* [Exercise requirements] Among the entries below, please repeat exactly and only the lines from the line containing "1. 2,5-dioxopentanoate:NADP+ 5-oxidoreductase, EC" to the line containing "10. ATP:L-ribulose 5-phosphotransferase, EC", both lines included.

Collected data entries

EMBL GEMs Anaerococcus obesiensis ph10: Glutamate metabolism
Organism: Anaerococcus obesiensis ph10
3 reactions and 3 genes.
The model file names no subsystems; reactions are grouped by the subsystem or pathway that their identifiers have in BiGG, VMH, KEGG or MetaCyc.

- ATP + L-Glutamate + Ammonium => ADP + L-Glutamine + H+ + Phosphate in the cytosol. Glutamine synthetase (EC 6.3.1.2), encoded by WP_019118506.1.
- L-Glutamine + H2O => L-Glutamate + Ammonium in the cytosol. Glutaminase (EC 6.3.5.5), encoded by WP_019118505.1.
- L-Glutamate + H2O + Nicotinamide adenine dinucleotide => 2-Oxoglutarate + H+ + Nicotinamide adenine dinucleotide - reduced + Ammonium in the cytosol. Glutamate dehydrogenase  NAD (EC 1.4.1.4), encoded by WP_019118508.1.

Genes: WP_019118506.1, WP_019118508.1, WP_019118505.1
Pentose and glucuronate interconversions in Blautia hydrogenotrophica (metagenomic species pangenome msp_0112)
Subsystem of Gut microbiome atlas model msp_0112, a genome-scale metabolic model of Blautia hydrogenotrophica (metagenomic species pangenome msp_0112). It holds 19 reactions.
The model file names no subsystems; reactions are grouped by the subsystem or pathway that their identifiers have in BiGG, VMH, KEGG or MetaCyc.

1. 2,5-dioxopentanoate:NADP+ 5-oxidoreductase, EC 1.2.1.26
   H2O + NADP + 2,5-Dioxopentanoate => NADPH + 2-Oxoglutarate + 2 H+  (cytosol)

2. UDPglucose:NAD+ oxidoreductase, EC 1.1.1.22
   H2O + 2 NAD + UDP-glucose => 2 NADH + 3 H+ + UDPglucuronate  (cytosol)

3. D-xylose:NADP+ 1-oxidoreductase, EC 1.1.1.179
   NADP + Xylose <=> NADPH + H+ + D-Xylonolactone  (cytosol)

4. ATP:D-ribulose 5-phosphotransferase, EC 2.7.1.16, 2.7.1.47
   ATP + D-Ribulose => ADP + D-Ribulose5-phosphate  (cytosol)

5. D-Altronate hydro-lyase, EC 4.2.1.7
   D-Altronate => H2O + 2-keto-3-deoxygluconate  (cytosol)

6. 2-Dehydro-3-deoxy-D-gluconate:NAD+ 5-oxidoreductase, EC 1.1.1.125, 1.1.1.127
   NADH + H+ + 2,5-Diketo-3-deoxy-D-gluconate => NAD + 2-keto-3-deoxygluconate  (cytosol)

7. ATP:D-xylulose 5-phosphotransferase, EC 2.7.1.17
   ATP + D-Lyxulose => ADP + D-Xylulose5-phosphate  (cytosol)

8. L-ribulose-5-phosphate 4-epimerase, EC 5.1.3.4
   L-ribulose-5-phosphate <=> D-Xylulose5-phosphate  (cytosol)

9. L-Arabinose ketol-isomerase, EC 5.3.1.4
   L-Arabinose <=> L-Ribulose  (cytosol)

10. ATP:L-ribulose 5-phosphotransferase, EC 2.7.1.16
   ATP + L-Ribulose => ADP + L-ribulose-5-phosphate  (cytosol)

11. L-ribulose-5-phosphate 3-epimerase, EC 5.1.3.22, 5.-.-.-
   L-ribulose-5-phosphate <=> L-Xylulose 5-phosphate  (cytosol)

12. ATP:L-rhamnulose 1-phosphotransferase, EC 2.7.1.5
   ATP + L-Lyxulose <=> ADP + L-Xylulose 1-phosphate  (cytosol)

13. L-Xylulose 1-phosphate lactaldehyde-lyase, EC 4.1.2.19
   L-Xylulose 1-phosphate => Glycerone-phosphate + Glycolaldehyde  (cytosol)

14. D-Galacturonate ketol-isomerase, EC 5.3.1.12
   D-Galacturonate <=> D-Tagaturonate  (cytosol)

15. D-Altronate:NAD+ 3-oxidoreductase, EC 1.1.1.58
   NAD + D-Altronate <=> NADH + H+ + D-Tagaturonate  (cytosol)

16. D-Mannonate:NAD+ 5-oxidoreductase, EC 1.1.1.57
   NAD + D-Mannonate <=> NADH + H+ + D-Fructuronate  (cytosol)

17. D-Glucuronate ketol-isomerase, EC 5.3.1.12
   Glucuronate <=> D-Fructuronate  (cytosol)

18. D-mannonate hydro-lyase, EC 4.2.1.8
   D-Mannonate => H2O + 2-keto-3-deoxygluconate  (cytosol)

19. beta-D-Glucuronoside glucuronosohydrolase, EC 3.2.1.31
   H2O + Glucuronide => Alcohol + Glucuronate  (cytosol)
One subsystem of KBase model GCF_000023225.1, a genome-scale metabolic model of Desulfomicrobium baculatum DSM 4028: 6 reactions and 10 genes.
The model file names no subsystems; reactions are grouped by the subsystem or pathway that their identifiers have in BiGG, VMH, KEGG or MetaCyc.

1. dTTP:alpha-D-glucose-1-phosphate thymidylyltransferase, EC 2.7.7.24
   Glucose-1-phosphate + TTP <-> PPi + dTDPglucose  (cytosol)
   Genes: DBAC_RS12795 and DBAC_RS15605

2. dTDPglucose 4,6-hydro-lyase, EC 4.2.1.46
   dTDPglucose -> H2O + dTDP-4-oxo-6-deoxy-D-glucose  (cytosol)
   Genes: DBAC_RS14440

3. dTDP-4-dehydro-6-deoxy-D-glucose 3,5-epimerase, EC 5.1.3.13
   dTDP-4-oxo-6-deoxy-D-glucose <-> dTDP-4-oxo-L-rhamnose  (cytosol)
   Genes: DBAC_RS16945 and DBAC_RS09370 and DBAC_RS12790

4. dTDP-6-deoxy-L-mannose:NADP+ 4-oxidoreductase, EC 1.1.1.133
   NADP + dTDP-rhamnose <-> NADPH + H+ + dTDP-4-oxo-L-rhamnose  (cytosol)
   Genes: DBAC_RS14435

5. 1D-myo-Inositol 3-phosphate phosphohydrolase, EC 3.1.3.25
   H2O + Inositol 3-phosphate -> Phosphate + L-Inositol  (cytosol)
   Genes: DBAC_RS10805 and DBAC_RS03985

6. ATP:D-glucose 6-phosphotransferase, EC 2.7.1.1, 2.7.1.2
   ATP + D-Glucose <-> ADP + H+ + D-glucose-6-phosphate  (cytosol)
   Genes: DBAC_RS02820

Genes: DBAC_RS16945, DBAC_RS09370, DBAC_RS12790, DBAC_RS14440, DBAC_RS12795, DBAC_RS15605, DBAC_RS10805, DBAC_RS03985, DBAC_RS02820, DBAC_RS14435

Subsystem: Streptomycin biosynthesis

* [Written response]
1. 2,5-dioxopentanoate:NADP+ 5-oxidoreductase, EC 1.2.1.26
   H2O + NADP + 2,5-Dioxopentanoate => NADPH + 2-Oxoglutarate + 2 H+  (cytosol)

2. UDPglucose:NAD+ oxidoreductase, EC 1.1.1.22
   H2O + 2 NAD + UDP-glucose => 2 NADH + 3 H+ + UDPglucuronate  (cytosol)

3. D-xylose:NADP+ 1-oxidoreductase, EC 1.1.1.179
   NADP + Xylose <=> NADPH + H+ + D-Xylonolactone  (cytosol)

4. ATP:D-ribulose 5-phosphotransferase, EC 2.7.1.16, 2.7.1.47
   ATP + D-Ribulose => ADP + D-Ribulose5-phosphate  (cytosol)

5. D-Altronate hydro-lyase, EC 4.2.1.7
   D-Altronate => H2O + 2-keto-3-deoxygluconate  (cytosol)

6. 2-Dehydro-3-deoxy-D-gluconate:NAD+ 5-oxidoreductase, EC 1.1.1.125, 1.1.1.127
   NADH + H+ + 2,5-Diketo-3-deoxy-D-gluconate => NAD + 2-keto-3-deoxygluconate  (cytosol)

7. ATP:D-xylulose 5-phosphotransferase, EC 2.7.1.17
   ATP + D-Lyxulose => ADP + D-Xylulose5-phosphate  (cytosol)

8. L-ribulose-5-phosphate 4-epimerase, EC 5.1.3.4
   L-ribulose-5-phosphate <=> D-Xylulose5-phosphate  (cytosol)

9. L-Arabinose ketol-isomerase, EC 5.3.1.4
   L-Arabinose <=> L-Ribulose  (cytosol)

10. ATP:L-ribulose 5-phosphotransferase, EC 2.7.1.16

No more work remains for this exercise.